Goal of the exercise ▸
Using the entries that follow, collect the lines where the word "lysine" appears.

[Data items]
------------------------

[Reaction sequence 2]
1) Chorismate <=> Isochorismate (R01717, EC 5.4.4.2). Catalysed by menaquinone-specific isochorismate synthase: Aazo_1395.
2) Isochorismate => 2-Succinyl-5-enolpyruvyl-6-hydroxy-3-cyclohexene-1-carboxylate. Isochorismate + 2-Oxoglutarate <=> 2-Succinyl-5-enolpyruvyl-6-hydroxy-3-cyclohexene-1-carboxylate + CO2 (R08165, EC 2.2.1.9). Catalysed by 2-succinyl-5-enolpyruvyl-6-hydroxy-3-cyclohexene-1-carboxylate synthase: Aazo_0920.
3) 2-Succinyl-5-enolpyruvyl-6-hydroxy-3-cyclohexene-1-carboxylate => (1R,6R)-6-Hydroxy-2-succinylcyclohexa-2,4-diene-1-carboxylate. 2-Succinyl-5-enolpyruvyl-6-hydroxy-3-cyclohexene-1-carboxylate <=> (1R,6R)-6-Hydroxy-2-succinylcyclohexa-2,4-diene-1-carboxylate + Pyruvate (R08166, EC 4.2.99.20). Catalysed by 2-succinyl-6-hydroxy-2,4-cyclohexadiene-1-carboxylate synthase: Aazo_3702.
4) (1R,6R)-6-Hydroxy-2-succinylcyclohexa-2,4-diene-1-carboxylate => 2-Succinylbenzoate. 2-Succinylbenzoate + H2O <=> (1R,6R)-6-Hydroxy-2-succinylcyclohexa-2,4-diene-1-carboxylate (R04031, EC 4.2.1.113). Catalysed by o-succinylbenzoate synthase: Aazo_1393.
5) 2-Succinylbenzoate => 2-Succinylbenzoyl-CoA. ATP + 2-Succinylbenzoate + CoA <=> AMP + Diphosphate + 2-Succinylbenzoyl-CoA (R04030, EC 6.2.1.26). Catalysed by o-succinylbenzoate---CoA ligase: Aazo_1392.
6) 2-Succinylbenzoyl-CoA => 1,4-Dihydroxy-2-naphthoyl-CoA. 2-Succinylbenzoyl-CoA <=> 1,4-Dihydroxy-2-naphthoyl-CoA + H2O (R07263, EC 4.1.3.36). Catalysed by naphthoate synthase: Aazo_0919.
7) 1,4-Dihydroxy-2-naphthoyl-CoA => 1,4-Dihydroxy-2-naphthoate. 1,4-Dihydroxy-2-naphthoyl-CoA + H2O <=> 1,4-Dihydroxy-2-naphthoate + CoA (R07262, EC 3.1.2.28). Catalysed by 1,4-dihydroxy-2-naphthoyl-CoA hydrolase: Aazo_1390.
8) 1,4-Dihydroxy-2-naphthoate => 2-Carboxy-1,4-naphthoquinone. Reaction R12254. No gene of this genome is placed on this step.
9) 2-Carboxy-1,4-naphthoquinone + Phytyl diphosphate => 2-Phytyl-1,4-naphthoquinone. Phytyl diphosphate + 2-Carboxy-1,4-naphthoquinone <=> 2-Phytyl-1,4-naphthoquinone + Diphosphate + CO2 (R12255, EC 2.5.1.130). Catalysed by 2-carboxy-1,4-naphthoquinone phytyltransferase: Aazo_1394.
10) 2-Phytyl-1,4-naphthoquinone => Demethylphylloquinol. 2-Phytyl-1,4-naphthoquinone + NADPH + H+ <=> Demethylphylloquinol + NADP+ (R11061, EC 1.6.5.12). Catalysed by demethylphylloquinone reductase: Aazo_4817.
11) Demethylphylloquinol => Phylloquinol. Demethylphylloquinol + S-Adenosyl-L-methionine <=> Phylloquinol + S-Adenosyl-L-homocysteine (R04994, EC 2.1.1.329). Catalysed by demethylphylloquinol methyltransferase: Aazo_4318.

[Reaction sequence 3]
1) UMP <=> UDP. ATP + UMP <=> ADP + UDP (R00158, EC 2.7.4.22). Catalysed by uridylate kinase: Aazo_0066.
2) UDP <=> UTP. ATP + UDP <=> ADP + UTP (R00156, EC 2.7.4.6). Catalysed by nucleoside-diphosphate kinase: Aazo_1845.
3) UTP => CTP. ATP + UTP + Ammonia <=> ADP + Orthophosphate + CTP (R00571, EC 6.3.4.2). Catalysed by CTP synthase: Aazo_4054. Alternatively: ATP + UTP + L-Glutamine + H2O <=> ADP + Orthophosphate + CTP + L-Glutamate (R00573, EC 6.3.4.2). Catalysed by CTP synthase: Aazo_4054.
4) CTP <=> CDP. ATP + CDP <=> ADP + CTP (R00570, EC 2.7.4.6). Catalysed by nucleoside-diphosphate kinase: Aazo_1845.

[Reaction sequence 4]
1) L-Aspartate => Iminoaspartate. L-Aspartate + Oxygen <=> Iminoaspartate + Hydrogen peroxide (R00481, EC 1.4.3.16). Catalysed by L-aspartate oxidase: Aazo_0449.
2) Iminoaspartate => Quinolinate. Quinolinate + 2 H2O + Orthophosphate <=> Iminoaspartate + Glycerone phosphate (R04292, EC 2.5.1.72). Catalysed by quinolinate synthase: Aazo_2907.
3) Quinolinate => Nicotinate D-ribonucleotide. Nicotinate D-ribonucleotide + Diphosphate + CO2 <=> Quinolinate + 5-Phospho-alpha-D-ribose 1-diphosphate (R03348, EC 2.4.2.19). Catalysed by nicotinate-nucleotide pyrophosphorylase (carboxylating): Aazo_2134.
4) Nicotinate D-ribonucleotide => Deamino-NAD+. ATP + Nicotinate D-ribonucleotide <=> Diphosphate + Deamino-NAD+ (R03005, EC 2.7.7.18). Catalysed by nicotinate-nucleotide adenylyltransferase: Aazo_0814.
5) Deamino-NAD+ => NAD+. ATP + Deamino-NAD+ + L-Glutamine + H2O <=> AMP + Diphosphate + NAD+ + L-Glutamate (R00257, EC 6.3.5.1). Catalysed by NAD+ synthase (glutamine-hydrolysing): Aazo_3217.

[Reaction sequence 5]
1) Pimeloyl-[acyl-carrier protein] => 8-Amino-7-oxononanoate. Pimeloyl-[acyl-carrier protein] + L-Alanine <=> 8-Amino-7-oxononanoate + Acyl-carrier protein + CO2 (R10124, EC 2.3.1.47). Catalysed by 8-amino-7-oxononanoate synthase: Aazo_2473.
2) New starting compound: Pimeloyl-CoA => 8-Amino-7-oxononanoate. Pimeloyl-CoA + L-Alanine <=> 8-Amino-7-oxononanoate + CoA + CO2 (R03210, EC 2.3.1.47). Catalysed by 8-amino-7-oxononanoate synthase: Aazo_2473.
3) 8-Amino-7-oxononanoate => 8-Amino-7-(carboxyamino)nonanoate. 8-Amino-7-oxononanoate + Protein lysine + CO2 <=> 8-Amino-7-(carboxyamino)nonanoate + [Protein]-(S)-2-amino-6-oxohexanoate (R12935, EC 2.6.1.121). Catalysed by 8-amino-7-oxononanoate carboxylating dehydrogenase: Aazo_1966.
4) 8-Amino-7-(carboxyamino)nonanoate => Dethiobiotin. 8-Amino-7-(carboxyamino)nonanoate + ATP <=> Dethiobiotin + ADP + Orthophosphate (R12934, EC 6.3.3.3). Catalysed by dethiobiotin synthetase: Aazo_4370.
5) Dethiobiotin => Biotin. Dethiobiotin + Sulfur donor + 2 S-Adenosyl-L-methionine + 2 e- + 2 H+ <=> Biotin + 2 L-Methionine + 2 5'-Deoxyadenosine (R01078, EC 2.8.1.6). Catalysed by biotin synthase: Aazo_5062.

------------------------

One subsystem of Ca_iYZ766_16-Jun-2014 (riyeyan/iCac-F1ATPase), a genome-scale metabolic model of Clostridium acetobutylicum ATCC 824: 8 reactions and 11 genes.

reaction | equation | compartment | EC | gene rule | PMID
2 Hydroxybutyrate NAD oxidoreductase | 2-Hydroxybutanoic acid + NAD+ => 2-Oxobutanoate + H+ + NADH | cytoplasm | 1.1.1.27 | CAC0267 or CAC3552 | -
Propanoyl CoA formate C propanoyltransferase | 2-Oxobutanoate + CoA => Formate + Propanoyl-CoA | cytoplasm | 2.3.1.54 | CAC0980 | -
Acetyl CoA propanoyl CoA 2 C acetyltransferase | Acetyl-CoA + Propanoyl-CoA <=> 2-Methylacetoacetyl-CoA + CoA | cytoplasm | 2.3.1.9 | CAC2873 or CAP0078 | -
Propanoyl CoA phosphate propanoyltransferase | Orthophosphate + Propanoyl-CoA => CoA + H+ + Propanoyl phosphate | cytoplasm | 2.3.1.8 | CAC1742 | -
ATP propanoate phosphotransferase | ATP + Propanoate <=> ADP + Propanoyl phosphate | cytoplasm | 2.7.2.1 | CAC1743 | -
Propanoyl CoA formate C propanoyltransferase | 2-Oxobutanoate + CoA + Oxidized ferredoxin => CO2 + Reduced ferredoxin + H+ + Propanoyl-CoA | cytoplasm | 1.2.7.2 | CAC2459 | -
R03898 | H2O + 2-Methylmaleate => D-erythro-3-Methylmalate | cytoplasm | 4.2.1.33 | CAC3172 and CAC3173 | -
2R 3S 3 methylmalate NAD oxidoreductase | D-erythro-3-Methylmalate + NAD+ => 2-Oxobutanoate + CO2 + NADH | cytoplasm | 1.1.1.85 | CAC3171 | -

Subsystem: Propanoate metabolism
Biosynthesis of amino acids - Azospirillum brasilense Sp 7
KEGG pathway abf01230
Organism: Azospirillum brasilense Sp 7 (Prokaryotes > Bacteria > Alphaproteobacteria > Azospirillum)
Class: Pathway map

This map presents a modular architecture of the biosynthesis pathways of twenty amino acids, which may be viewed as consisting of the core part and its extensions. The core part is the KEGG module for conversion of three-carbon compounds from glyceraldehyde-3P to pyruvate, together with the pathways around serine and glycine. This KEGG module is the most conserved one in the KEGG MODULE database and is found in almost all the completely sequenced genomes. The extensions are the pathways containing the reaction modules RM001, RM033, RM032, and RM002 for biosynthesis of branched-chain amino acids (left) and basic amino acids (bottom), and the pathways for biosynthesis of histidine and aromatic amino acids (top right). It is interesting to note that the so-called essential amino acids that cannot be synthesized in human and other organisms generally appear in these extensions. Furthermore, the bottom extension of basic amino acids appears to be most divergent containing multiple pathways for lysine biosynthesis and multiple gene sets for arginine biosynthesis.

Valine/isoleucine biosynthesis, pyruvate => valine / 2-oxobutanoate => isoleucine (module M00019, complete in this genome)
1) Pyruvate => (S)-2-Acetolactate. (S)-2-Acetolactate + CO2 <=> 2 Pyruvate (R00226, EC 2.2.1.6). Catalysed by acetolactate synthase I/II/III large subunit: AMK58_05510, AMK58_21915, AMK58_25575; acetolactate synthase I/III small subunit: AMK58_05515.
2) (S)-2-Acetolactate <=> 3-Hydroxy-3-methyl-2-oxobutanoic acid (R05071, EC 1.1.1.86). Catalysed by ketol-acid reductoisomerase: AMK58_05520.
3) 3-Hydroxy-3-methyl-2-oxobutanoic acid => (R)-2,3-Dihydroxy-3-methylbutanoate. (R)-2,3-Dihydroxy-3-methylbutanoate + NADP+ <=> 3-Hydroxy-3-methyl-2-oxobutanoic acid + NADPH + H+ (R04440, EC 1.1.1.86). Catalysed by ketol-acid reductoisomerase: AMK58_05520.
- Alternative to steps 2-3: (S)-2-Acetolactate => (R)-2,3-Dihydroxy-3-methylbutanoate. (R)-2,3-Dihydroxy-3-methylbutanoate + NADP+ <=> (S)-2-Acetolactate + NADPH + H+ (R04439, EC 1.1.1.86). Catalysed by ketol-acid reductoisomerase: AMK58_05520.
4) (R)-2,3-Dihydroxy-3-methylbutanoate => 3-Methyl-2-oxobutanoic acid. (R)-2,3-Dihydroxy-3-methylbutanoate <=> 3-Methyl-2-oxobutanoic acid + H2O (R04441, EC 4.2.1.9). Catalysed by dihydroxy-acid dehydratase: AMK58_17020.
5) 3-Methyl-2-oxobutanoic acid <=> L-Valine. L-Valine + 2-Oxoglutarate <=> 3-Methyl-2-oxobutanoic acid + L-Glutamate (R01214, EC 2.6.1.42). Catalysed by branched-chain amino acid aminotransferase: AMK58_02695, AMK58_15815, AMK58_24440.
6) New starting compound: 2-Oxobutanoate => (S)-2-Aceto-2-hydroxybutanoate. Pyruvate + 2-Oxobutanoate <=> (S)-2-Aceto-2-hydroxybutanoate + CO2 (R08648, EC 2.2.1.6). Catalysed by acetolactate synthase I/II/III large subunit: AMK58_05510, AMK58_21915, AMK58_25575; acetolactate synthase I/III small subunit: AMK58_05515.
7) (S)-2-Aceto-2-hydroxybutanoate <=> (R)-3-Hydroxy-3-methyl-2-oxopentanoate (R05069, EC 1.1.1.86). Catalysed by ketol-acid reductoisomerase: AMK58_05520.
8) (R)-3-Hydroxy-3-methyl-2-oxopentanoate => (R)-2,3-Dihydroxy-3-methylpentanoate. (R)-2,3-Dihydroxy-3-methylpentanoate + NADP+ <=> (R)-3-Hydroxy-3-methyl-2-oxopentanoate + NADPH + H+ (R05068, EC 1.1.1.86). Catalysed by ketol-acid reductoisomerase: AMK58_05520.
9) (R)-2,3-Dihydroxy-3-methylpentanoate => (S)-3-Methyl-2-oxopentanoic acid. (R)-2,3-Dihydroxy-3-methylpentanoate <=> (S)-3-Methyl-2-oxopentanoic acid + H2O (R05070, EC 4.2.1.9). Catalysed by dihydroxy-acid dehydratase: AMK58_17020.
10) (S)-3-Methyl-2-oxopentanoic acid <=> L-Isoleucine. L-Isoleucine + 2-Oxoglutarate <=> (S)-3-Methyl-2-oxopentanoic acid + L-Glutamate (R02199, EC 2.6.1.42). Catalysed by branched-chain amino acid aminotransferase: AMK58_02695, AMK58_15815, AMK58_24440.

------------------------

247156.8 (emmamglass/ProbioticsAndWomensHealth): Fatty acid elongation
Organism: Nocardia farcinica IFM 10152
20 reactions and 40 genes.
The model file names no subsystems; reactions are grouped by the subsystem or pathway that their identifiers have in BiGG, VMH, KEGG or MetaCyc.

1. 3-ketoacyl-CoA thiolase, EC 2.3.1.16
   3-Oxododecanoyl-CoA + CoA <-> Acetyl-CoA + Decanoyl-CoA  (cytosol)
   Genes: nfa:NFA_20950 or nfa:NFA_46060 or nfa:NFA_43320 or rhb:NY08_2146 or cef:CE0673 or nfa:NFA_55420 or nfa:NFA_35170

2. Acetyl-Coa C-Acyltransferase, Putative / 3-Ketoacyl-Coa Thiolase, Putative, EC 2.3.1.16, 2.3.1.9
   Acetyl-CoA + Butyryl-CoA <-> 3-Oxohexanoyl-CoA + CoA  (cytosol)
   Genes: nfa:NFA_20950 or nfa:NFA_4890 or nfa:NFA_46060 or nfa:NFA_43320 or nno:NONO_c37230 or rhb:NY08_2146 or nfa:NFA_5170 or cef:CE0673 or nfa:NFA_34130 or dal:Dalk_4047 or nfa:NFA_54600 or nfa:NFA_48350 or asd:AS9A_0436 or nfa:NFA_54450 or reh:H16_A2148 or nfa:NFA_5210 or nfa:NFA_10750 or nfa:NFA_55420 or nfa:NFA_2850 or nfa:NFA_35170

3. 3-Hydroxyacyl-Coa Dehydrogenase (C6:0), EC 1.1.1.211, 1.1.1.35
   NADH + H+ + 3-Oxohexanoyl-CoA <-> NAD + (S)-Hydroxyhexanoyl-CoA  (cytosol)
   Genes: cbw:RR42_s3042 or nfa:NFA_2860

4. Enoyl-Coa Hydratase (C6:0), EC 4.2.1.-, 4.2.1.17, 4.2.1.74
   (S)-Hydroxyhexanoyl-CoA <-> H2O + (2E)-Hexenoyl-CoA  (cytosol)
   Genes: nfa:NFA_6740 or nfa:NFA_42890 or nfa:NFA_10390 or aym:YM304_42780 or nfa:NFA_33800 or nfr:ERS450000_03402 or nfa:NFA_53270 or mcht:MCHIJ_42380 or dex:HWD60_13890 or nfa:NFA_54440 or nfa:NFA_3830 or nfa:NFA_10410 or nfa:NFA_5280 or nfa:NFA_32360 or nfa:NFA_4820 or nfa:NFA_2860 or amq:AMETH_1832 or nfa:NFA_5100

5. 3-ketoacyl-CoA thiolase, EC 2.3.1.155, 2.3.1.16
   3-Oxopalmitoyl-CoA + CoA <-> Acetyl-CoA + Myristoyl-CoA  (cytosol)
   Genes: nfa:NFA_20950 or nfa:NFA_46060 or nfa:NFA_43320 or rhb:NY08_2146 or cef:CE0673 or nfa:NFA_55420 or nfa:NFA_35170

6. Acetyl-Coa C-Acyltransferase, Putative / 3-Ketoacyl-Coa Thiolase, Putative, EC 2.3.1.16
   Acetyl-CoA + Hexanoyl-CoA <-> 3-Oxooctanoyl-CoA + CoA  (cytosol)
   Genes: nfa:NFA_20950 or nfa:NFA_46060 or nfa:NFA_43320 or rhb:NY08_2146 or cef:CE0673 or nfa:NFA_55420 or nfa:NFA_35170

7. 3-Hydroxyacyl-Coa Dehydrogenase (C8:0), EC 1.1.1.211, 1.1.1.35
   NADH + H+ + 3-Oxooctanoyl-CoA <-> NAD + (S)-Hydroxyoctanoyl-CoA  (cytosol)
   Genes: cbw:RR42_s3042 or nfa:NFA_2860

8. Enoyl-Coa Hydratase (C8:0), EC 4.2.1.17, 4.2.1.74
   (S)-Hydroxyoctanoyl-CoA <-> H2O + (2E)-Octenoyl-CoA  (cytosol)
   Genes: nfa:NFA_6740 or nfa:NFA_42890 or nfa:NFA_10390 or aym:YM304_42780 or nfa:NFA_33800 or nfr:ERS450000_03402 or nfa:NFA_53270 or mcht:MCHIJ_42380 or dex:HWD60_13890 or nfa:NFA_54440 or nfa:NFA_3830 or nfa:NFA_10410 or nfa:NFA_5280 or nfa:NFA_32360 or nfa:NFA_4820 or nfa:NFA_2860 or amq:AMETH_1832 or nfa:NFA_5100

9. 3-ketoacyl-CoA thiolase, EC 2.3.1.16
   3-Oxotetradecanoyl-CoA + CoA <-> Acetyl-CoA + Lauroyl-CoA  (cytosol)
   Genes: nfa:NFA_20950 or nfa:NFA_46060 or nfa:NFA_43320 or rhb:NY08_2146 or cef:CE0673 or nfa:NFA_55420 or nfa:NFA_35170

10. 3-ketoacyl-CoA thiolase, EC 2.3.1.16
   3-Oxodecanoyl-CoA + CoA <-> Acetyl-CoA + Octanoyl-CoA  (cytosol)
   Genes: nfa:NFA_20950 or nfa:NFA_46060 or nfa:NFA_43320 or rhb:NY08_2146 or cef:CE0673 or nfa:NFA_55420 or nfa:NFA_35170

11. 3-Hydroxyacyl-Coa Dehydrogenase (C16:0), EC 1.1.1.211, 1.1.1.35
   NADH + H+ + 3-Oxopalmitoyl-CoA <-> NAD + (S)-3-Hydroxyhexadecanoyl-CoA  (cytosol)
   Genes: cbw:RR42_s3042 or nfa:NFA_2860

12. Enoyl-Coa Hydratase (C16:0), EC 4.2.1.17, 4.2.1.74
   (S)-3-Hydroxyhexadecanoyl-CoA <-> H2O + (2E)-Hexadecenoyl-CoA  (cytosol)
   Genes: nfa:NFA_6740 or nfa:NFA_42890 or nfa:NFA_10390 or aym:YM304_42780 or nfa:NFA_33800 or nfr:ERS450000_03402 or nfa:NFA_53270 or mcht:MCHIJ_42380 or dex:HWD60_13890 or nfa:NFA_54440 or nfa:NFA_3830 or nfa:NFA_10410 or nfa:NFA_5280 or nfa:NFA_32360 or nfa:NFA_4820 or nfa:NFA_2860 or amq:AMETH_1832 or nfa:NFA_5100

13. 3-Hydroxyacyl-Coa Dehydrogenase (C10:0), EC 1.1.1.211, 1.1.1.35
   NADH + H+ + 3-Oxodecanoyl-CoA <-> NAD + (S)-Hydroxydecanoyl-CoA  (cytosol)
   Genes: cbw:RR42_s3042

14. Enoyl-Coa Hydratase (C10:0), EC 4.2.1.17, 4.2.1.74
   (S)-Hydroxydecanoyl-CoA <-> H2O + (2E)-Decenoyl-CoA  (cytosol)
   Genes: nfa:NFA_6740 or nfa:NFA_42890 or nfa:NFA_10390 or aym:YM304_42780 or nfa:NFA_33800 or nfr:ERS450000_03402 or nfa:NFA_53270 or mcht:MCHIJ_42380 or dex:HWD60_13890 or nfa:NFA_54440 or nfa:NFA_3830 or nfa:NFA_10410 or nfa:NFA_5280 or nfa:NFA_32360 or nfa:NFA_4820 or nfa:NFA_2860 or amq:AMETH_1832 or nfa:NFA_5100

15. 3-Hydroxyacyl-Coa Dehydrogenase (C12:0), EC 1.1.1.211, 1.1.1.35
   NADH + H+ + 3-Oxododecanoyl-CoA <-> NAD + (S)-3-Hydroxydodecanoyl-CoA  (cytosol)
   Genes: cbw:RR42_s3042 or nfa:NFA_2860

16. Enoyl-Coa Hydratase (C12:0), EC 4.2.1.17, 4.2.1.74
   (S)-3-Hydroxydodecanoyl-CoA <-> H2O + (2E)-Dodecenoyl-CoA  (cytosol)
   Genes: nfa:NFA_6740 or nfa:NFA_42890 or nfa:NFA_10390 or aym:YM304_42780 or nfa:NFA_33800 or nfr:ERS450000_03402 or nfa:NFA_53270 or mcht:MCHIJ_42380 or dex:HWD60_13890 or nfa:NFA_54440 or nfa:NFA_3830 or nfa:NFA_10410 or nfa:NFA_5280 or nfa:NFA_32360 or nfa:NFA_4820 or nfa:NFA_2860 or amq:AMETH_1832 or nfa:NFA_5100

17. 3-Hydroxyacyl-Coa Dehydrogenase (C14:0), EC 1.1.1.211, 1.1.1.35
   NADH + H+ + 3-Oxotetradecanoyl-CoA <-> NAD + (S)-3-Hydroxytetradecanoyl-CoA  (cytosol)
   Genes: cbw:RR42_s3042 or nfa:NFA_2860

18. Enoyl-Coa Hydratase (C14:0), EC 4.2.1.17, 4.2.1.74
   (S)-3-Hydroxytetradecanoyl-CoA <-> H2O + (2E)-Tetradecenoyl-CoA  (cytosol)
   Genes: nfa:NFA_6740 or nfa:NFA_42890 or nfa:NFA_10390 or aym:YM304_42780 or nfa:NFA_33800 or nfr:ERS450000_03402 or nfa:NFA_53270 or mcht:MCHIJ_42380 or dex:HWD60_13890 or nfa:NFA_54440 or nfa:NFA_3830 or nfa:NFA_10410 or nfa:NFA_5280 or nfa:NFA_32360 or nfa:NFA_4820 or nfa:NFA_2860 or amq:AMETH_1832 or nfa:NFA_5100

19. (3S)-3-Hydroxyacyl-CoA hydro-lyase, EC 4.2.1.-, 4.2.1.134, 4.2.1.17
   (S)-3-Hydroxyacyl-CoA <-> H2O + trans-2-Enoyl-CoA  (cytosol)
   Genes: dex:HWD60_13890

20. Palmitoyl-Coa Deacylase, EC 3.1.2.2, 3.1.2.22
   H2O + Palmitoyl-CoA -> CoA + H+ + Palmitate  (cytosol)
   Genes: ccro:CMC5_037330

------------------------

Solved exercise ▸
3) 8-Amino-7-oxononanoate => 8-Amino-7-(carboxyamino)nonanoate. 8-Amino-7-oxononanoate + Protein lysine + CO2 <=> 8-Amino-7-(carboxyamino)nonanoate + [Protein]-(S)-2-amino-6-oxohexanoate (R12935, EC 2.6.1.121). Catalysed by 8-amino-7-oxononanoate carboxylating dehydrogenase: Aazo_1966.
This map presents a modular architecture of the biosynthesis pathways of twenty amino acids, which may be viewed as consisting of the core part and its extensions. The core part is the KEGG module for conversion of three-carbon compounds from glyceraldehyde-3P to pyruvate, together with the pathways around serine and glycine. This KEGG module is the most conserved one in the KEGG MODULE database and is found in almost all the completely sequenced genomes. The extensions are the pathways containing the reaction modules RM001, RM033, RM032, and RM002 for biosynthesis of branched-chain amino acids (left) and basic amino acids (bottom), and the pathways for biosynthesis of histidine and aromatic amino acids (top right). It is interesting to note that the so-called essential amino acids that cannot be synthesized in human and other organisms generally appear in these extensions. Furthermore, the bottom extension of basic amino acids appears to be most divergent containing multiple pathways for lysine biosynthesis and multiple gene sets for arginine biosynthesis.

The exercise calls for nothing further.